À Villegenon (Cher), 5 km après Vailly, le groupe rejoint le gros du convoi, qui a déjà préparé leur hébergement à l’école du village. Tout irait bien, s’il n’y avait pas les signes inquiétants de l’arrivée imminente des Allemands : sur la place, des soldats brûlent des papiers (sans doute des archives). Hélène intrigue auprès d’un lieutenant-colonel, « grand, sec, yeux perçants, nez fin, grisonnant », pour obtenir le moyen d’évacuer d’urgence leurs 61 enfants. Miracle, il se laisse émouvoir : il leur alloue trois camions. Les institutrices déchargent en hâte les charrettes, pour hisser les bagages sur les véhicules. « Les soldats nous aident à tout caser. Tous sont charmants et souriants […]. Belle atmosphère de cordialité » (11). Désintéressés, avec ça : ils refusent toute récompense. Et en route ! « Il fait chaud, et nous mangeons de la poussière à défaut de pain […]. Je dors par moment, tant je suis fatiguée. »

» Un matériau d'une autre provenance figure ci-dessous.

Organism: Drosophila melanogaster
Source: FlyBase phenotype annotations (phenotypic class, or the anatomical structure affected)

Genes whose perturbation gives this phenotype (6):
- ALiX (ALG-2 interacting protein X): ALiX<f03094> PMID:31607533
- arm (armadillo): arm<4> (somatic clone) PMID:23774295
- bark (bark beetle): bark<L200> (somatic clone) PMID:29706514
- CycB3 (Cyclin B3): CycB3<Δ> PMID:11369230
- grp (grapes): grp<unspecified> PMID:7925016
- nrv2 (nervana 2): nrv2<k13315> (somatic clone) PMID:29706514

Phenotype: midbody
Organism: Xenopus laevis
Source: Gene Ontology annotations
Aspect: molecular function
Evidence codes: IEA electronic annotation

Genes annotated directly (1):
- nsd3.L (nuclear receptor binding SET domain protein 3 L homeolog): enables, IEA

GO term: histone H3K27 dimethyltransferase activity
Catalysis of the reaction: L-lysyl27-[histone H3] + 2 S-adenosyl-L-methionine = 2 H+ + N6,N6-dimethyl-L-lysyl27-[histone H3] + 2 S-adenosyl-L-homocysteine. This reaction is the successive addition of two methyl groups to the unmethylated lysine residue at position 27 of histone H3, producing histone H3K27me2.
Identifier: GO:0140952
Synonyms: histone H3-K27 dimethylase activity; histone H3K27 dimethylase activity; histone H3K27 mono/dimethylase activity; histone lysine N-dimethyltransferase activity (H3-K27 specific)
Parent terms: is a histone H3K27 methyltransferase activity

Le convoi désormais motorisé arrive vite à la Chapelle-d’Angillon (Cher), qui n’est qu’à 16 km. Là, « murmure d’armistice, nous n’en croyons pas nos oreilles. Nous disons : « Encore un bobard ». Les enfants disent : « Chic, on va rentrer chez nous ! » – « Ne vous réjouissez pas trop, mes petits » », car, si les grands comprennent, les petits, « ne songeaient, eux, qu’à revoir leurs parents. C’est tellement naturel » (12).
Le retour
Le récit d’exode d’Hélène s’arrête ici. On sait, cependant, qu’ils sont arrivés le lendemain 18 juin à Châteauroux (Indre), 95 km plus loin. Ils y restent cinq jours. Sur les événements qui se sont passés dans cette ville – bombardement du 19 juin, arrivée des Allemands le 22 – Hélène ne dit rien. Le lundi 24, institutrices et enfants sont emmenés, en camions semble-t-il, vers le Nord et font étape le soir à Massay (Cher). Le lendemain soir mardi 25, ils sont de retour à Montbouy. La boucle est bouclée. À l’aller, 180 km, dont près de 90 dans les conditions inconfortables qu’on a vues. Au retour, par un itinéraire plus direct, et des moyens de transport meilleurs, 160 km.
Nous retrouvons Hélène le 5 juillet dans la région parisienne, où elle vient, visiblement, de rentrer enfin. Elle note dans son journal qu’elle doit se rendre à l’Hôtel de Ville de Paris, pour faire la preuve, devant son administration, qu’elle a accompli tout son devoir. La mode est en effet aux sanctions contre les « abandons de poste »… Et il est bon de veiller à ce qu’une collègue ne tire pas la couverture à elle, en s’attribuant tout le mérite du sauvetage des enfants au cours de ces journées difficiles.
Hélène G (1912-1981), Récit d’exode 14-17 juin 1940, suivi de Journal, 5-15 juillet 1940 [APA 2138] 24 p. – Complété par Lettres d’évacuation [APA 2138.10], 100 p. – « Hélène Gauthier » est un pseudonyme.